Task objective: Repeat verbatim every line of the material, beginning at the line that holds "Column: 41598_2019_49212_MOESM2_ESM.xls-Table_S6-Unnamed_6" and ending at its last line.
┌──
Genes (22): CNTFR, CNTNAP2, CTSC, ENPP2, HADH, ISLR, MCL1, MMP9, PHLDA1, PPP1R1A, RASL11B, RPL14, SCN1B, SLC2A2, SNAP25, SOD3, STMN2, TNFAIP6, UGT2B7, XYLT1, ZBTB16, ZNF423
Column: 10142_2022_Article_881.nxml--Gene
Caption: analysis identified 28 hub genes, the topological features of which are summarized in Table **3**  Topological characteristics of the hub genes (n = 28) identified via network analysesPHLDA1CTSCHADHRPL14ZBTB16SOD3SNAP25SLC2A2ISLRSCN1BMMP9ENPP2TAP1*MCL1DPEP1*CNTNAP2STMN2PPP1R1AZNF423CNTFRTNFAIP6PPP1R15A*XYLT1ZMIZ1*RASL11BARG1*UGT2B7CD226*

Genes (93): ACHE, ALDOB, API5, APOL4, ARG1, ARG2, ASCL2, BCL3, C14orf132, C19orf33, CALR, CCDC183, CD226, CEBPB, CNTFR, CNTNAP2, COG2, COG3, CRTAC1, CTAG1A, CTSC, CYP3A4, DHRS2, DPEP1, DYRK2, DYRK3, EGR2, ELFN1, ENPP2, ENTPD3, ERAP2, ESPNL, FBLN5, HADH, HLA-DRB4, HLA-DRB5, HSPA4L, IAPP, IFNA7, ISLR, KIFBP, LARP4, MARK1, MCL1, MCOLN3, MGRN1, MMAB, MMP9, MTRR, NAALAD2, NECTIN2, NHERF2, NMNAT2, NPTX2, NPTXR, OR8B12, PAAF1, PCOLCE2, PDIA3, PHACTR3, PHLDA1, PI3, POFUT4, POMZP3, POPDC3, PPM1K, PPP1R15A, PPP1R1A, PRIMA1, PRRT2, RASL11B, RNF19B, RPL14, SCN1B, SCN2B, SLC2A2, SNAP25, SOD3, STMN2, TAOK1, TAP1, TAP2, TAPBP, TMEM37, TNFAIP6, U2AF2, UGT2B7, VNN2, XYLT1, ZBTB16, ZMIZ1, ZNF423, ZNF75D
Column: 10142_2022_881_MOESM8_ESM.xlsx-Sheet2-Symbol
Caption: Network analysis identified 2**8**  Supplementary file8 (XLSX 65 KB)

Genes (73): ACHE, ALDOB, ARG1, ARG2, ASCL2, BCL3, C14orf132, CALR, CD226, CEBPB, CNTFR, CNTNAP2, COG2, COG3, CTAG1A, CTSC, CYP3A4, DHRS2, DPEP1, DYRK2, DYRK3, EGR2, ENPP2, ENTPD3, FBLN5, HADH, HLA-DRB4, HSPA4L, IAPP, ISLR, KIFBP, LARP4, MARK1, MCL1, MCOLN3, MGRN1, MMAB, MMP9, NAALAD2, NECTIN2, NHERF2, NMNAT2, NPTX2, NPTXR, PDIA3, PHACTR3, PHLDA1, PI3, PPP1R15A, PPP1R1A, PRRT2, RASL11B, RNF19B, RPL14, SCN1B, SCN2B, SLC2A2, SNAP25, SOD3, STMN2, TAOK1, TAP1, TAP2, TAPBP, TNFAIP6, U2AF2, UGT2B7, VNN2, XYLT1, ZBTB16, ZMIZ1, ZNF423, ZNF75D
Column: 10142_2022_881_MOESM8_ESM.xlsx-Sheet3-Gene_1; 10142_2022_881_MOESM8_ESM.xlsx-Sheet4-Organism_H_sapiens
Caption: Network analysis identified 2**8**  Supplementary file8 (XLSX 65 KB)

Genes (80): ACHE, ALDOB, API5, APOL4, ARG1, ARG2, ASCL2, BCL3, C14orf132, C19orf33, CALR, CCDC183, CD226, CEBPB, CNTFR, CNTNAP2, COG2, COG3, CRTAC1, CTSC, CYP3A4, DHRS2, DYRK2, DYRK3, EGR2, ENPP2, ENTPD3, ERAP2, ESPNL, HADH, HLA-DRB4, HLA-DRB5, IAPP, IFNA7, ISLR, KIFBP, LARP4, MARK1, MCL1, MCOLN3, MGRN1, MMP9, MTRR, NAALAD2, NECTIN2, NHERF2, NMNAT2, NPTX2, PAAF1, PCOLCE2, PDIA3, PHACTR3, PHLDA1, PI3, POMZP3, POPDC3, PPM1K, PPP1R1A, PRIMA1, RASL11B, RNF19B, RPL14, SCN1B, SCN2B, SLC2A2, SNAP25, SOD3, STMN2, TAP1, TAP2, TAPBP, TMEM37, TNFAIP6, U2AF2, UGT2B7, VNN2, XYLT1, ZBTB16, ZNF423, ZNF75D
Column: 10142_2022_881_MOESM8_ESM.xlsx-Sheet3-Gene_2; 10142_2022_881_MOESM8_ESM.xlsx-Sheet4-Unnamed_1
Caption: Network analysis identified 2**8**  Supplementary file8 (XLSX 65 KB)
Genes (50): APCDD1, AP3B1, AP2S1, ALDOB, ANKH, AKR1C2, AMPD2, APOC3, ASS1, ALK, ALS2, APOB, ALDH18A1, ALG8, ARHGAP31, ANK3, ASXL1, ATP1A2, ARHGAP26, APC, AMPD3, ALDOA, ARID2, ARSA, ALOX12B, ARSL, APOE, AMT, AR, ALAS2, AQP2, ARL6, AKAP9, ALB, ATL1, ALPL, ASPA, ANO10, ARHGEF6, ALMS1, ALG6, ATL3, ATM, APP, AMPD1, ARFGEF2, ANK2, ANTXR2, ATF6, ASPM
Column: 41598_2019_49212_MOESM2_ESM.xls-Table_S6-Table_S6_A_total_of_1026_alterative_genes_were_called_from_long-term_PMS_HNSCC
Caption: Supplemental Table S4-S12

Genes (49): BCKDHA, ATP6V0A2, BEST1, BCHE, BBS5, BTK, BRCA2, CPLANE1, C5, BRIP1, CARD11, CAPN3, BRAF, CA4, BMP15, BFSP1, CACNA1A, BCS1L, ATP6V0A4, AVPR2, BCKDHB, AVP, BLVRA, BTD, CACNB2, BMPR2, CASK, ATP6V1B1, CACNA1S, CACNA1F, BHLHA9, BRCA1, C1S, ATP2C1, BCL10, BIN1, CA8, ATRX, BMP1, BSCL2, C7, BCKDK, ATP2A2, MTRFR, BIVM-ERCC5, ATP7B, BBS4, CACNA1C, BLM
Column: 41598_2019_49212_MOESM2_ESM.xls-Table_S6-Unnamed_2
Caption: Supplemental Table S4-S12

Genes (50): CASQ2, CLPB, CISD2, CEP152, CDKN1B, CFTR, CHST14, CD40LG, CD3G, CASP10, CC2D1A, CDH1, CFI, CHST3, CHM, CD3D, CEP290, CLRN1, CHRNA1, CC2D2A, CASR, CNGA1, CHRNB1, CHAT, CNTNAP2, CLCN1, CHD7, CHRNE, CCDC40, CDK5RAP2, CLN5, CLN3, CLCN7, CBS, CDH23, CDKL5, CNGB3, CHRND, CFH, CCBE1, CAV3, CHEK2, CHN1, CHST6, ADA2, CEP104, CLN6, CLDN16, CD247, COASY
Column: 41598_2019_49212_MOESM2_ESM.xls-Table_S6-Unnamed_3
Caption: Supplemental Table S4-S12

Genes (50): CORIN, CTC1, CPT1A, CTSK, CYP24A1, COQ6, COL1A1, CRLF1, CYP1B1, CYP19A1, CREBBP, CPS1, CPT2, COL4A5, COL6A3, CTSC, COL3A1, CYBB, COL4A1, CTNNB1, COL7A1, CYBA, CTNS, CUBN, COL17A1, COL6A1, COX10, COL4A4, CRYAB, CYP27A1, CPA6, COLQ, CRYGD, CSF1R, CR2, CUL7, CRYBA4, CSRP3, COL1A2, CTLA4, COL27A1, CPOX, COL10A1, CYB5R3, CSNK1D, CTSA, COL6A2, CSF3R, CSPP1, COL2A1
Column: 41598_2019_49212_MOESM2_ESM.xls-Table_S6-Unnamed_4
Caption: Supplemental Table S4-S12

Genes (50): DYSF, DSC2, DOK7, DGUOK, DPAGT1, CYP27B1, DCLRE1C, DDX11, DTNA, DAG1, CYP7B1, GSDME, DHCR7, PJVK, DLD, DHODH, DNM2, DNMT1, DCC, DNAAF1, EFEMP2, DYNC1H1, EGFR, DYM, DNMT3B, ECM1, CYP4V2, DARS1, D2HGDH, EBP, DCX, DMD, EDA, DGKE, DSP, DEAF1, DDB2, DSG2, DYRK1A, DOLK, DLL3, DNAH11, DCTN1, DDR2, WHRN, DES, DEPDC5, ECT2L, EHMT1, ECHS1
Column: 41598_2019_49212_MOESM2_ESM.xls-Table_S6-Unnamed_5
Caption: Supplemental Table S4-S12

Genes (50): F5, FGFR1, FGA, EMD, ERCC8, ETFA, ETFB, F13A1, EVC2, EZH2, FH, ENPP1, ERCC4, ELAC2, FGG, EPM2A, EYS, FGD4, FGFR2, ETFDH, ELP2, EXT1, FAH, FANCC, FBXL4, FLNB, F9, FBH1, ERCC2, EPB41, FLNA, FBN1, FKRP, F11, FLCN, EIF4G1, ESPN, F8, ERBB2, FBP1, ELMOD3, ESCO2, ERCC6, FAM161A, FA2H, EYA1, FGFR3, ESRRB, FGF10, ERCC3
Column: 41598_2019_49212_MOESM2_ESM.xls-Table_S6-Unnamed_6
Caption: Supplemental Table S4-S12

Genes (50): FUS, GATA4, FRMD7, GAA, G6PC1, GATAD1, GFPT1, GFAP, GGCX, GCNT2, GALT, GAS1, GFI1, GJB2, GBE1, GALC, GJA8, GDF3, GLA, G6PD, FOXP2, GLB1, FUZ, GHRL, FLVCR2, GATM, FMO3, FSHR, GJB6, GDF6, GJC2, FUT1, FLT3, GJB4, GBA1, FOXL2, GCDH, FMR1, FLVCR1, GHRHR, GCK, GLDC, GCH1, GLE1, GAN, GJB3, FOXP3, GALNS, G6PC3, GATA1
Column: 41598_2019_49212_MOESM2_ESM.xls-Table_S6-Unnamed_7
Caption: Supplemental Table S4-S12

Genes (50): GPD1L, HBA1, HMBS, HPS1, HBB, HBG1, HOXA2, GRIN2B, GNRHR, HCN4, GPIHBP1, HSD3B7, GNAI3, GUCA1A, GRM6, HGD, GNPTAB, GUCY2C, HARS1, GUCY2D, GNE, GLI3, HOGA1, GUSB, GLRB, HSPB1, HEXB, HSD17B3, GRHPR, HPRT1, GPI, GNAO1, HNF4A, GNAS, HPSE2, HEXA, GLI2, GP9, HSD3B2, GPSM2, GRIA3, HNF1A, HBA2, GRIN2A, HPGD, GNAL, HADH, HMGCL, HPS4, GRN
Column: 41598_2019_49212_MOESM2_ESM.xls-Table_S6-Unnamed_8
Caption: Supplemental Table S4-S12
└──
Written solution:
Column: 41598_2019_49212_MOESM2_ESM.xls-Table_S6-Unnamed_6
Caption: Supplemental Table S4-S12

Genes (50): FUS, GATA4, FRMD7, GAA, G6PC1, GATAD1, GFPT1, GFAP, GGCX, GCNT2, GALT, GAS1, GFI1, GJB2, GBE1, GALC, GJA8, GDF3, GLA, G6PD, FOXP2, GLB1, FUZ, GHRL, FLVCR2, GATM, FMO3, FSHR, GJB6, GDF6, GJC2, FUT1, FLT3, GJB4, GBA1, FOXL2, GCDH, FMR1, FLVCR1, GHRHR, GCK, GLDC, GCH1, GLE1, GAN, GJB3, FOXP3, GALNS, G6PC3, GATA1
Column: 41598_2019_49212_MOESM2_ESM.xls-Table_S6-Unnamed_7
Caption: Supplemental Table S4-S12

Genes (50): GPD1L, HBA1, HMBS, HPS1, HBB, HBG1, HOXA2, GRIN2B, GNRHR, HCN4, GPIHBP1, HSD3B7, GNAI3, GUCA1A, GRM6, HGD, GNPTAB, GUCY2C, HARS1, GUCY2D, GNE, GLI3, HOGA1, GUSB, GLRB, HSPB1, HEXB, HSD17B3, GRHPR, HPRT1, GPI, GNAO1, HNF4A, GNAS, HPSE2, HEXA, GLI2, GP9, HSD3B2, GPSM2, GRIA3, HNF1A, HBA2, GRIN2A, HPGD, GNAL, HADH, HMGCL, HPS4, GRN
Column: 41598_2019_49212_MOESM2_ESM.xls-Table_S6-Unnamed_8
Caption: Supplemental Table S4-S12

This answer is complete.